---- MATERIAL TO PROCESS

Transcription factor: GCM1 (GCM transcription factor 1)
Species: Homo sapiens
Database: ChEA3 tissue library, lymphatic
Content: genes co-expressed with the factor in samples of this tissue

Co-expressed genes (300):
RP11-293B7.1, FAM161A, AP006285.1, AP006285.2, H3P16, SLED1, TLCD3B, SCN11A, RAC1P2, LPAR4, IPO7P1, KBTBD12, AC009967.3, RP4-673D20.3, TREH, MAK, PDZD7, AC111200.2, FAAP24, H4C15, CHRNB4, NIM1K, MAST1, ZNF70, ISLR2,
CCDC40, BSN, ZNF347, SHC3, SYT12, CEP126, RPL3L, CCNB3P1, FAM227A, KIF19, CFAP74, LGI1, MYT1L, CCNL1, SPATA33, RIMS2, NANOGP1, KLF2P4, KCNH6, ZBTB8B, HINT3, TRIM45, SEPTIN14, C6orf163, LINC03042,
RP11-617J18.1, GOSR1, AC005822.1, GTF2IP11, DPYSL5, ZNF169, MAEL, TMEM17, RP11-360O19.5, ZNF850, KCNC4, DPPA4, SEH1L, CHST9, THAP12P1, CABP7, MYO15A, SLC47A2, MTHFD2P1, CTD-3105H18.14, RP1-296G17.3, TMEM215, SPHAR, RP11-389C8.1, ASIC4,
PBOV1, POLR3DP1, SLC15A1, SPATA31A7, POMZP3, RPL7P11, ZNF766, MSI1, AC104131.1, HSPB9, SNHG32, NUFIP1P1, SINHCAFP2, SLITRK1, XPOTP1, ZNF90P3, KCNMB3P1, RP11-301G23.1, VTI1BP4, RP11-65E22.2, CYCSP48, RP3-481A17.1, TTL, RPS3AP34, ADAM24P,
HMGB1P46, RP11-568G20.2, RP1-136J15.5, RPL18AP15, VN1R69P, YPEL5P3, RP11-272P10.3, ZNF859P, ELAVL3, RP11-447H19.2, CUL4AP1, FAM166AP2, AKIRIN1P1, C2orf69P3, RP11-560B16.5, AP000361.2, UBE2V1P11, SAGE2P, NACA2, RP11-321E2.9, AC092568.1, RP11-321E2.7, LUZP4, SOD2P1, RP11-551G24.3,
OR4C13, UNCX, AC136352.2, MTND1P35, CRIPTOP2, AL356806.3, AC005477.1, CTC-575C13.4, RP11-321E2.8, MTND5P8, REXO1L6P, KCTD9P3, CELF4, GRXCR1, DYNLL1P1, ZNF479, RP5-837M10.1, AL357140.1, AK4P6, SALL3, RP11-713C19.2, OR4D9, ATOH1, AC004022.8, NEUROD4,
PAICSP4, CNPY1, RP4-614C10.1, MTCO1P21, OSBPL9P2, RP11-311D14.1, RP11-234A1.1, OR7C1, SGO1P1, CEACAMP11, PSAPL1, SOX1, SHISAL2B, RPS2P48, CIMIP5, RP11-249L21.4, GAPDHP24, CBLL2, RP11-552O4.2, C18orf63, RP1-203P18.1, SHC1P1, PTTG3P, RP11-25J3.2, KCNJ18,
SLC31A1P1, POU4F2, CLK2P1, USH2A, RP4-792G4.3, POU1F1, CCER2, RAC1P4, RP1-179P9.3, FAM90A17, HMGB1P11, EZH2P1, SNRPD2P1, BARHL1, BCRP7, SPATA46, GRK7, CICP9, RAX, RP13-638C3.6, AC016734.2, TFAP2B, DNAJB3P, ACTL6B, SEZ6L,
KRT18P20, PCDH8, DUX4L32, HNRNPH1P3, SPATA2P1, RP6-159A1.2, RP11-666O2.4, SPMAP2, CDK5R2, ELOA3BP, SKA2P1, RP1-99E18.2, MTCO3P43, RPS3AP39, CELF3, ZNF536, KCND2, AC009948.7, CSMD2, IRX2, TCP10L3, VWC2, YWHAEP5, ESRRG, MTND3P22,
RP11-656G20.1, DPP10, RBFOX1, CTC-441N14.4, CFAP54, CAVIN4, RP11-697H10.1, HEPACAM2, RP11-211A18.2, BRAFP1, RP11-20I20.1, ZMAT4, PRDX1P1, PCNPP5, HNRNPCP6, SSX9P, RP11-404F10.6, SLC9A7P1, LRTM2, USH1G, SYT14, RP1-4G17.5, CHCHD2P6, TPI1P1, BEST2,
AHCYP4, TTLL8, RP13-492C18.2, CEACAMP10, PANX3, RPH3A, FDPSP2, MC2R, RP11-749H20.3, FEM1A, PKIB, EIF4BP2, SLC13A1, RP11-240E2.2, PHB1P5, HTRA4, ISL1, ASB11, TMEM25, UNC79, DPY19L2P1, RP11-160C18.2, RP11-101E3.5, RP11-475E11.9, YWHAZP4,
ZIM2, CD164L2, RP11-79L9.2, YWHAZP2, NPM1P35, RFTN2, PSG6, TUBB8, KLHL10, NKAIN2, INSM1, SYT8, ATP2B3, CTD-2331H12.8, RP11-369K16.1, LMOD2, PCDHB12, YBX1P1, PCDHB18P, ZNF676, TAC3, CEP170P1, ADAM11, BCO1, LDHAL6FP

--------

The answer should be all lines from the entries above that hold the word "expressed".

SOLUTION FOR THIS TASK:
Content: genes co-expressed with the factor in samples of this tissue
Co-expressed genes (300):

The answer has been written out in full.